§ Records shown
··········
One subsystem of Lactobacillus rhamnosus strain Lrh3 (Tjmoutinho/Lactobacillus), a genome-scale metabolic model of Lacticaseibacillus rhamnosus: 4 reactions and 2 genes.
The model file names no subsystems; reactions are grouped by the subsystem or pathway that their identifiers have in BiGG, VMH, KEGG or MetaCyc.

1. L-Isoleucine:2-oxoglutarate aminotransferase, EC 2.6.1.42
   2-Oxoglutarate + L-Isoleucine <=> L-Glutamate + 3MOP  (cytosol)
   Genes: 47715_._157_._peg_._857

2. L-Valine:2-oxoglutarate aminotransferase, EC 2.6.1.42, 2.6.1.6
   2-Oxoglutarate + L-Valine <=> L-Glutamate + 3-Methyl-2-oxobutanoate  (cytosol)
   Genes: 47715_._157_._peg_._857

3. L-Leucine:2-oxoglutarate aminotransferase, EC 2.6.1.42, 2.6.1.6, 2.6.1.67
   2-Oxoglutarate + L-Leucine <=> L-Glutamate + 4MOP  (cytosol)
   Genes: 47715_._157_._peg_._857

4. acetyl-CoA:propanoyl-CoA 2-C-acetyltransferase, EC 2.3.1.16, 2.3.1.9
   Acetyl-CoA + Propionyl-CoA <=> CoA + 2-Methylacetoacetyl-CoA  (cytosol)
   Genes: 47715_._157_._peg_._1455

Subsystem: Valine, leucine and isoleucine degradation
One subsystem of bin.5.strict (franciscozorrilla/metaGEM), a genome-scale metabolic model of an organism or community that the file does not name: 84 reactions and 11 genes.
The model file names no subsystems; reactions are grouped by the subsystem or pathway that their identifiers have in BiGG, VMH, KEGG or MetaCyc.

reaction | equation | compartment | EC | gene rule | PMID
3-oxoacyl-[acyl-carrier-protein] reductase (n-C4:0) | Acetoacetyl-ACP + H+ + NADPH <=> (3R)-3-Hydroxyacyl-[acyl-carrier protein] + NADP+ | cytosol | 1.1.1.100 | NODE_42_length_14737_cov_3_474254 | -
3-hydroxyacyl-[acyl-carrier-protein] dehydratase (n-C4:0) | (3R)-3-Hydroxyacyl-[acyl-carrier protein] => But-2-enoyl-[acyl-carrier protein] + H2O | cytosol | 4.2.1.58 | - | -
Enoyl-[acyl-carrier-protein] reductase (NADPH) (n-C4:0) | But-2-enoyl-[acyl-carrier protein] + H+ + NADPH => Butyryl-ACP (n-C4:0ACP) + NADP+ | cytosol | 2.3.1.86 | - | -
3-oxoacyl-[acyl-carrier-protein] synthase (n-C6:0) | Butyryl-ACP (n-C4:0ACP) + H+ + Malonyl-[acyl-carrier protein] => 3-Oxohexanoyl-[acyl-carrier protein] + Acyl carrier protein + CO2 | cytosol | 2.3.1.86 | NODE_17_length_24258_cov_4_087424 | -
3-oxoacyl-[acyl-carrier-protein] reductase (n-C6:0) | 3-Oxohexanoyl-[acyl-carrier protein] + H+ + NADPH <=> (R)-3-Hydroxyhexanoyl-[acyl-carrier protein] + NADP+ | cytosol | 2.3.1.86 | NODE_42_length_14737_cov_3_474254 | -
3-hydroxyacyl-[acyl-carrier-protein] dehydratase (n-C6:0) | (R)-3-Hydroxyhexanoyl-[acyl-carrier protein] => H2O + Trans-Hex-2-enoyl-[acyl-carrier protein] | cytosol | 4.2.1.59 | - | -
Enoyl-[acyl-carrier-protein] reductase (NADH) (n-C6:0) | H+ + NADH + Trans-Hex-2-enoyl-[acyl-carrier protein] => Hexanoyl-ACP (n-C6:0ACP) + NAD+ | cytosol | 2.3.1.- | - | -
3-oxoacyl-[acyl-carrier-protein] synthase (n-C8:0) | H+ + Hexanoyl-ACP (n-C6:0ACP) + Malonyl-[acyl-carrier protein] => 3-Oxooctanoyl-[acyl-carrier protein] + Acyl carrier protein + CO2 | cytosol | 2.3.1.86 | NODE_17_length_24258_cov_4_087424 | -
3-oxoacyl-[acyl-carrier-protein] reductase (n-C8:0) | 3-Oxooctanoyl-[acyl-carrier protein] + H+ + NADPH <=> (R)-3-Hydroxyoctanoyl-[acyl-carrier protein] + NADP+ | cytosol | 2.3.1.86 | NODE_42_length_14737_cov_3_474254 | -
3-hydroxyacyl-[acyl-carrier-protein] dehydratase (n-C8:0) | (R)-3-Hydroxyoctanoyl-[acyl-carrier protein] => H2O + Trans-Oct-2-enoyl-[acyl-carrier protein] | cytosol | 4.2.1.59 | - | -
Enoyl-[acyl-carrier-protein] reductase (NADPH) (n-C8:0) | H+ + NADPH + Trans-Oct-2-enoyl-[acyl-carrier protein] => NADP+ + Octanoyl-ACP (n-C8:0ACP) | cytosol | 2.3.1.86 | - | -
··········
§ Exercise prompt
Using the entries above, repeat only the lines from the one containing "Acetyl-CoA + Propionyl-CoA" through the one containing "3-hydroxyacyl-[acyl-carrier-protein] dehydratase (n-C4:0)", end lines included.

§ Result for this task
   Acetyl-CoA + Propionyl-CoA <=> CoA + 2-Methylacetoacetyl-CoA  (cytosol)
   Genes: 47715_._157_._peg_._1455

Subsystem: Valine, leucine and isoleucine degradation
One subsystem of bin.5.strict (franciscozorrilla/metaGEM), a genome-scale metabolic model of an organism or community that the file does not name: 84 reactions and 11 genes.
The model file names no subsystems; reactions are grouped by the subsystem or pathway that their identifiers have in BiGG, VMH, KEGG or MetaCyc.

reaction | equation | compartment | EC | gene rule | PMID
3-oxoacyl-[acyl-carrier-protein] reductase (n-C4:0) | Acetoacetyl-ACP + H+ + NADPH <=> (3R)-3-Hydroxyacyl-[acyl-carrier protein] + NADP+ | cytosol | 1.1.1.100 | NODE_42_length_14737_cov_3_474254 | -
3-hydroxyacyl-[acyl-carrier-protein] dehydratase (n-C4:0) | (3R)-3-Hydroxyacyl-[acyl-carrier protein] => But-2-enoyl-[acyl-carrier protein] + H2O | cytosol | 4.2.1.58 | - | -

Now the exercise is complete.